King's Ransom (Man on a Mission 2)
Page 60
“I...didn’t,” she managed. “But he...”
“Don’t tell me he stopped loving you,” her father stated unequivocally. “Because I refuse to believe it.”
“I... It’s complicated,” Juliana stammered out. “You don’t know... I never told you, Dad, but...”
“But you slept with him the night before you left Zakhar.” Stunned speechless, Juliana could only gasp again. “Oh, baby,” her father said with tenderness, “did you think I wouldn’t know?”
“But...you never said anything.”
“What should I have said? It was your decision. I figured you knew what you were doing—or thought you did. I figured you’d gone to him—which was no more than your mother did when she sought me out.”
“Mom did that?” Juliana couldn’t believe what she was hearing. “But you said... You told me good girls don’t.”
“Girls, yes. But you weren’t a girl by then, any more than your mother was when we fell in love.” He hesitated. “Is that why you never asked me for advice on this? Because you thought I’d judge you harshly?” His voice softened with regret. “Oh, baby, I’m sorry. If I’d known...I would have said something.”
His sigh sounded in her ear. “I never thought badly of you for what you did. I never thought badly of Andre, either, or that he took advantage of you—well, no more than I thought badly of myself for not being able to resist your mother when she came to me.”
“Why didn’t you ever tell me? About Mom...and you?”
“How do you think we ended up together? There were almost twenty years between us, and I tried so hard to be noble. Tried so hard to resist loving her. But your mother was having none of that.” He chuckled softly to himself, and Juliana knew he was remembering her mother in a way she’d never envisioned her parents. “She came to me, told me she loved me, and the hell with my efforts to be noble and deny what was between us. Then she—” He halted abruptly, coughed and added drily, “You were born almost nine months to the day afterward.”
Juliana’s throat tightened with emotion. “Oh, Dad, I wish I’d known. All I could think of was you telling me good girls don’t, and I didn’t want you to know what I’d done.”

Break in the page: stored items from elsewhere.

Organism: Rattus norvegicus
Category: Metabolic

Summary
A triglyceride (TG, triacylglycerol, TAG, or triacylglyceride) is an ester derived from glycerol and three fatty acids. Triglycerides are the main constituents of body fat in humans and other animals, as well as vegetable fat. They are also present in the blood to enable the bidirectional transference of adipose fat and blood glucose from the liver, and are a major component of human skin oils (Wikipedia). De novo biosynthesis of triglycerides is also known as the phosphatidic acid pathway, and it is mainly associated with the liver and adipose tissue. All membrane-localized enzymes are coloured dark green in the image. First, dihydroxyacetone phosphate (or glycerone phosphate) from glycolysis is used by the cytosolic enzyme glycerol-3-phosphate dehydrogenase [NAD(+)] to synthesize sn-glycerol 3-phosphate. Second, the mitochondrial outer membrane enzyme glycerol-3-phosphate acyltransferase esterifies an acyl-group to the sn-1 position of sn-glycerol 3-phosphate to form 1-acyl-sn-glycerol 3-phosphate (lysophosphatidic acid or LPA). The next three steps are localized to the endoplasmic reticulum membrane. The enzyme 1-acyl-sn-glycerol-3-phosphate acyltransferase converts LPA into phosphatidic acid (1,2-diacyl-sn-glycerol 3-phosphate) by esterifying an acyl-group to the sn-2 position of the glycerol backbone. Next, magnesium-dependent phosphatidate phosphatase catalyzes the conversion of phosphatidic acid into diacylglycerol. Last, the enzyme diacylglycerol O-acyltransferase synthesizes triacylglycerol from diacylglycerol and a fatty acyl-CoA.

Reactions
1. NADH + Dihydroxyacetone phosphate + Hydrogen Ion => NAD + Glycerol 3-phosphate; catalysed by Glycerol-3-phosphate dehydrogenase [NAD(+)], cytoplasmic (Gpd1l)
2. alpha-Linolenoyl-CoA + Glycerol 3-phosphate => Coenzyme A + LPA(18:3(9Z,12Z,15Z)/0:0); catalysed by Glycerol-3-phosphate acyltransferase 2, mitochondrial (Gpat2)
3. Transport: LPA(18:3(9Z,12Z,15Z)/0:0) [Mitochondrial Outer Membrane] => LPA(18:3(9Z,12Z,15Z)/0:0) [Endoplasmic Reticulum Membrane]
4. Gondoyl-CoA + LPA(18:3(9Z,12Z,15Z)/0:0) => Coenzyme A + PA(18:3(9Z,12Z,15Z)/20:1(11Z)); catalysed by 1-acylglycerol-3-phosphate O-acyltransferase 1
5. PA(18:3(9Z,12Z,15Z)/20:1(11Z)) + Water => DG(18:3(9Z,12Z,15Z)/20:1(11Z)/0:0) + Phosphate; catalysed by Lipin 2
6. Osbondoyl-CoA + DG(18:3(9Z,12Z,15Z)/20:1(11Z)/0:0) => Coenzyme A + TG(18:3(9Z,12Z,15Z)/20:1(11Z)/22:5(4Z,7Z,10Z,13Z,16Z)); catalysed by Diacylglycerol O-acyltransferase (Dgat1)

Linked pathways
Glycolysis via Dihydroxyacetone phosphate

Proteins
Glycerol-3-phosphate dehydrogenase [NAD(+)] (Gpd1l, D3ZAP9); Glycerol-3-phosphate acyltransferase 2, mitochondrial (Gpat2, D3ZI76); 1-acylglycerol-3-phosphate O-acyltransferase 1; Lipin 2; Diacylglycerol O-acyltransferase 1 (Dgat1, Q9ERM3)

Metabolites
Coenzyme A; DG(18:3(9Z,12Z,15Z)/20:1(11Z)/0:0); Dihydroxyacetone phosphate; Glycerol 3-phosphate; Gondoyl-CoA; Hydrogen Ion; LPA(18:3(9Z,12Z,15Z)/0:0); NAD; NADH; Osbondoyl-CoA; PA(18:3(9Z,12Z,15Z)/20:1(11Z)); Phosphate; TG(18:3(9Z,12Z,15Z)/20:1(11Z)/22:5(4Z,7Z,10Z,13Z,16Z)); Water; alpha-Linolenoyl-CoA

Pathway: De Novo Triacylglycerol Biosynthesis TG(18:3(9Z,12Z,15Z)/20:1(11Z)/22:5(4Z,7Z,10Z,13Z,16Z)) (SMP0091160, PW092180)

“I didn’t want you to take sex lightly, that’s all. I wanted it to mean as much to you as it meant to your mother—a precious intimacy to be shared with the man you loved. I wanted you to grow up to be like her—strong, courageous and true. Fearless when it came to love. You weren’t my little girl anymore that summer—I knew that. You were a woman, making choices you had every right to make for yourself.”
He let that sink in. “And don’t forget, I knew Andre. I knew the kind of man he was. Most important to me as your father, I knew he loved you more than anything, loved you enough to sacrifice his own desires for your benefit...to let you go...to give you time to grow up completely. You couldn’t have picked a better man to love.”
* * *
Thirty minutes later Juliana was still in a state of shock. Not just that her father knew about the night she’d spent with Andre, but that he adamantly refused to believe what she’d told him about Andre’s actions afterward.
“There’s an explanation, baby,” her father insisted. “Give him a chance to explain. I can’t and I won’t believe it unless I hear it from Andre himself—and even then I’d have a hard time believing. He’s too good a man.” The conviction in her father’s voice shook her to the core, and she couldn’t have spoken even if her father hadn’t continued.
“I never liked Andre’s father, but you know that. I didn’t like the way he treated his daughter, for one thing, as if she were worthless, when most fathers would have been immensely proud of Mara. And I didn’t like the way he treated his son, either, as if Andre was just a possession to him, someone he could dictate to. But Andre never let what his father thought he should do control his actions—if he believed something was the right thing to do, he did it, and damn the consequences. That kind of moral courage is rare.”
After she hung up the phone Juliana stood undecided for a moment, then abruptly headed for the DeWinters’ suite. Needing to know she wasn’t crazy to be thinking of staying in Zakhar. Hoping maybe Sabrina could help her make sense of the confusion of thoughts and emotions swirling through her. Especially since her conversation with her father had only raised more questions than provided answers.